Or at least, that’s the way they used to be. Before the influx of fresh water from the melting Arctic ice cap had begun to slow the ocean’s thermohaline conveyor, and global weather patterns had begun to shift.

It wasn’t a surprise.

It had been predicted, the matter studied until the public had gotten tired of being told what was going to happen. Yet now that it was happening, everyone was indignant and annoyed, as though the longer, colder winters, the lost springs, and the tentative summers were somehow an unexpected personal affront.

Still, spring had finally arrived. A dark, cold spring, to be sure, but spring nonetheless.

And wet.

That’s what Dorian noticed the most. The chilling dampness.
Even from the warmth of the back seat, he could feel the cold tumble over the car, like a glacial stream flowing across bedrock.

A glacial stream flowing across bedrock?

Where had that come from? Of late, Dorian found his imagination running away from his intellect, turning the ordinary and the mundane into vivid metaphor. He had always been a calm, organized man. Not like Winter, of course.

No one was like Winter.

It was probably the damn drugs. Lately, the nausea had been more of a problem, the ringing in his ears more pronounced. In the last little while, he had noticed a slight loss of concentration as well, coupled with a propensity to see catastrophes in canaries. It could be the pain, of course. Or maybe these breezes of melodrama had come from simple exhaustion.

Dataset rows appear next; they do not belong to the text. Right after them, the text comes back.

# SIGLEC14

Organism: Homo sapiens
Source: miEAA, miRTarBase mature

microRNAs (74):
- hsa-miR-495-3p
- hsa-miR-670-3p
- hsa-miR-30b-3p
- hsa-let-7c-3p
- hsa-miR-5197-3p
- hsa-miR-7851-3p
- hsa-miR-590-3p
- hsa-miR-125b-2-3p
- hsa-miR-1910-3p
- hsa-miR-545-3p
- hsa-miR-6516-5p
- hsa-miR-665
- hsa-miR-34b-3p
- hsa-miR-4728-5p
- hsa-miR-3689b-3p
- hsa-miR-149-3p
- hsa-miR-513b-5p
- hsa-miR-6511a-5p
- hsa-miR-6499-3p
- hsa-miR-6834-3p
- hsa-miR-7106-5p
- hsa-miR-3190-3p
- hsa-miR-5002-5p
- hsa-miR-495-5p
- hsa-miR-6780a-5p
- hsa-miR-3612
- hsa-miR-3689c
- hsa-miR-3065-5p
- hsa-miR-6077
- hsa-miR-2116-3p
- hsa-miR-4487
- hsa-miR-4752
- hsa-miR-644a
- hsa-miR-6792-5p
- hsa-miR-6833-5p
- hsa-miR-1273h-5p
- hsa-miR-298
- hsa-miR-455-3p
- hsa-miR-6884-5p
- hsa-miR-1827
- hsa-miR-3160-3p
- hsa-miR-490-3p
- hsa-miR-3614-5p
- hsa-miR-302c-5p
- hsa-miR-5186
- hsa-miR-3529-3p
- hsa-miR-485-5p
- hsa-miR-5688
- hsa-miR-3689a-3p
- hsa-miR-8053
- hsa-miR-619-3p
- hsa-miR-8084
- hsa-miR-186-5p
- hsa-miR-3121-5p
- hsa-miR-6799-5p
- hsa-miR-6785-5p
- hsa-miR-425-5p
- hsa-miR-3143
- hsa-miR-558
- hsa-miR-4289
- hsa-miR-6717-5p
- hsa-miR-3192-5p
- hsa-miR-4719
- hsa-miR-6500-3p
- hsa-miR-543
- hsa-miR-4302
- hsa-miR-6883-5p
- hsa-miR-3117-5p
- hsa-miR-552-5p
- hsa-miR-6779-5p
- hsa-miR-650
- hsa-miR-145-3p
- hsa-miR-4457
- hsa-miR-7-5p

There it was again. Catastrophes in canaries. Breezes of melodrama. Before long he would be standing at the corner of Yonge and Dundas, predicting the end of the world.

Dorian pulled the new issue of
Luxury Home Magazine
from the seat pocket and thumbed through the offerings. There was a pleasant-looking Florida property at Cape Harbour for a little under five million and a larger house in Port Royal for just under eight.

He dog-eared the page so he could find it later.

Last month, there had been a lovely six-bedroom home in Hualalai on the Kona-Kohala coast. He had shown the listing to Olivia.

“Twelve million?”

“Hawaiian oceanfront.”

“We already have two homes.”

“One home,” Dorian had corrected. “One condo.”

“And we don’t need the condo.”

He and Olivia had had this conversation any number of times. Yes, the condo was an expense, he would always concede, but it was a business expense, so it really wasn’t an expense at all.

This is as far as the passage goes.